In the other case, it's unclear that the parent's death was voluntary.  This was due to his reportedly refusing to take the lethal dose at his first suicide party and then being high on alcohol the next night when he drank the dose at a second party.  (The person who told this to my client recanted).  But, as a lawyer who has worked on divorce cases, I couldn't help but notice that if the parent's much younger wife had divorced him, the parent would have got the house.  This way, the surviving wife got everything. 

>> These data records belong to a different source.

One subsystem of Lactobacillus johnsonii strain UBA1158 (Tjmoutinho/Lactobacillus), a genome-scale metabolic model of Lactobacillus johnsonii: 6 reactions and 2 genes.
The model file names no subsystems; reactions are grouped by the subsystem or pathway that their identifiers have in BiGG, VMH, KEGG or MetaCyc.

reaction | equation | compartment | EC | gene rule | PMID
GTP 8,9-hydrolase | H2O + GTP => Formamidopyrimidine nucleoside triphosphate | cytosol | 3.5.4.16 | 33959_._341_._peg_._865 | -
formamidopyrimidine nucleoside triphosphate amidohydrolase | H2O + Formamidopyrimidine nucleoside triphosphate <=> Formate + H+ + 2,5-Diaminopyrimidine nucleoside triphosphate | cytosol | 3.5.4.16 | 33959_._341_._peg_._865 | -
2,5-Diaminopyrimidine nucleoside triphosphate mutase | 2,5-Diaminopyrimidine nucleoside triphosphate <=> 2,5-Diamino-6-(5'-triphosphoryl-3',4'-trihydroxy-2'-oxopentyl)- amino-4-oxopyrimidine | cytosol | 3.5.4.16 | 33959_._341_._peg_._865 | -
2-Amino-4-hydroxy-6-(erythro-1,2,3-trihydroxypropyl) dihydropteridine triphosphate hydrolase | 2,5-Diamino-6-(5'-triphosphoryl-3',4'-trihydroxy-2'-oxopentyl)- amino-4-oxopyrimidine => H2O + 7,8-Dihydroneopterin 3'-triphosphate | cytosol | 3.5.4.16 | 33959_._341_._peg_._865 | -
7,8-dihydropteroate:L-glutamate ligase (ADP-forming) | ATP + L-Glutamate + Dihydropteroate => ADP + Phosphate + H+ + Dihydrofolate | cytosol | 6.3.2.12, 6.3.2.17 | 33959_._341_._peg_._743 and 33959_._341_._peg_._743 | -
Tetrahydrofolate:L-glutamate gamma-ligase (ADP-forming) | ATP + L-Glutamate + Tetrahydrofolate => ADP + Phosphate + H+ + THF-L-glutamate | cytosol | 6.3.2.17 | 33959_._341_._peg_._743 and 33959_._341_._peg_._743 | -

Genes: 33959_._341_._peg_._865, 33959_._341_._peg_._743

Subsystem: Folate biosynthesis
Sulfur metabolism - Bdellovibrio bacteriovorus 109J
KEGG pathway bbac00920
Organism: Bdellovibrio bacteriovorus 109J (Prokaryotes > Bacteria > Bdellovibrionota > Bdellovibrio)
Class: Metabolism > Energy metabolism

Sulfur is an essential element for life and the metabolism of organic sulfur compounds plays an important role in the global sulfur cycle. Sulfur occurs in various oxidation states ranging from +6 in sulfate to -2 in sulfide (H2S). Sulfate reduction can occur in both an energy consuming assimilatory pathway and an energy producing dissimilatory pathway. The assimilatory pathway, which is found in a wide range of organisms, produces reduced sulfur compounds for the biosynthesis of S-containing amino acids and does not lead to direct excretion of sulfide. In the dissimilatory pathway, which is restricted to obligatory anaerobic bacterial and archaeal lineages, sulfate (or sulfur) is the terminal electron acceptor of the respiratory chain producing large quantities of inorganic sulfide. Both pathways start from the activation of sulfate by reaction with ATP to form adenylyl sulfate (APS). In the assimilatory pathway APS is converted to 3'-phosphoadenylyl sulfate (PAPS) and then reduced to sulfite, and sulfite is further reduced to sulfide by the assimilatory sulfite reductase. In the dissimilatory pathway APS is directly reduced to sulfite, and sulfite is further reduced to sulfide by the dissimilatory sulfite reductase. The capacity for oxidation of sulfur is quite widespread among bacteria and archaea, comprising phototrophs and chemolithoautotrophs. The SOX (sulfur-oxidation) system is a well-known sulfur oxidation pathway and is found in both photosynthetic and non-photosynthetic sulfur-oxidizing bacteria. Green sulfur bacteria and purple sulfur bacteria carry out anoxygenic photosynthesis with reduced sulfur compounds such as sulfide and elemental sulfur, as well as thiosulfate (in some species with the SOX system), as the electron donor for photoautotrophic growth. In some chemolithoautotrophic sulfur oxidizers (such as Thiobacillus denitrificans), it has been suggested that dissimilatory sulfur reduction enzymes operate in the reverse direction, forming a sulfur oxidation pathway from sulfite to APS and then to sulfate.

Cysteine biosynthesis, serine => cysteine (module M00021, complete in this genome):
1) L-Serine => O-Acetyl-L-serine. L-Serine + Acetyl-CoA <=> O-Acetyl-L-serine + CoA (R00586, EC 2.3.1.30). Catalysed by serine O-acetyltransferase: EP01_00885.
2) O-Acetyl-L-serine + Hydrogen sulfide => L-Cysteine. O-Acetyl-L-serine + Hydrogen sulfide <=> L-Cysteine + Acetate (R00897, EC 2.5.1.47). Catalysed by cysteine synthase: EP01_04660, EP01_04825.

Further reactions:
  Thiosulfate => Tetrathionate. 2 Thiosulfate + Decylubiquinone <=> Tetrathionate + Decylubiquinol (R07177, EC 1.8.5.2). Catalysed by thiosulfate dehydrogenase (quinone) large subunit: EP01_17280.
  Thiosulfate => Sulfite. Thiosulfate + Cyanide ion <=> Sulfite + Thiocyanate (R01931, EC 2.8.1.1). Catalysed by thiosulfate/3-mercaptopyruvate sulfurtransferase: EP01_07940.

Modules complete in this genome:
  Cysteine biosynthesis, serine => cysteine (M00021)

Meanwhile, my friends who provide elder care report that they now have to "guard" their clients in the hospital to avoid the initiation of "comfort care" (morphine overdose and the sudden death of the client).   See e.g.  http://www.montanansagainstassistedsuicide.org/2012/07/dear-montana-board-of-medical-examiners.html

Montana

In Montana, you have had similar developments.  In 2007, the Baxter case was initiated seeking to legalize physician-assisted suicide for "terminally ill adult patients," the implication being that the practice would be limited to dying people.  The proposed definition of "terminally ill adult patient," however, was broad enough to include an otherwise healthy 18 year old dependent on insulin.  See http://choiceisanillusion.files.wordpress.com/2012/07/schrempp_wonderly_opn_ltr1.pdf 

In late 2009, the Baxter opinion was issued in your Supreme Court ruling that doctors who assist a suicide in certain narrowly defined circumstances have a defense to prosecution if charged with homicide.  Since then, I have been contacted by several Montanans describing the misuse or abuse of "comfort care" against their loved ones.  Three of these persons have specifically endorsed HB 505, see for example, this letter by Carol Mungas, the widow of a prominent physician who was euthanized by nurses against his will.  See http://www.montanansagainstassistedsuicide.org/2013/03/i-support-house-bill-505-which-clearly.html  

Last month in the Senate Judiciary Committee, a doctor described his assisting three suicides in Montana.  See http://www.greatfallstribune.com/apps/pbcs.dll/article?AID=2013303260026 

If he is not prosecuted, or if the prosecution fails, assisted suicides will thereby be encouraged and, given Washington's experience, there will be a push to expand the practice to less compelling cases, for example, persons with treatable diabetes.  If, instead, HB 505 is enacted, there will be a clear statement going forward that assisted suicide is not legal in Montana.

This is why HB 505 is needed now.

Thank you for your consideration.

Margaret Dore
Law Offices of Margaret K. Dore, P.S.
Choice is an Illusion, a nonprofit corporation
www.margaretdore.com
www.choiceillusion.org
1001 4th Avenue, 44th Floor
Seattle, WA 98154

Saturday, March 23, 2013

Death by Dehydration and Starvation

Click here to view original letter.

My mother, Sharon Moe, was diagnosed with colon cancer in February of this year. After her surgery, I was told that she may be able to live for 6 months to 2 years. My mother was against assisted suicide and euthanasia and wanted to live as long as possible. She was placed back in the care of the nursing facility where hospice started to care for her. She was placed on a continual feed through a feeding tube because she was unable to take in anything orally due to her medical condition.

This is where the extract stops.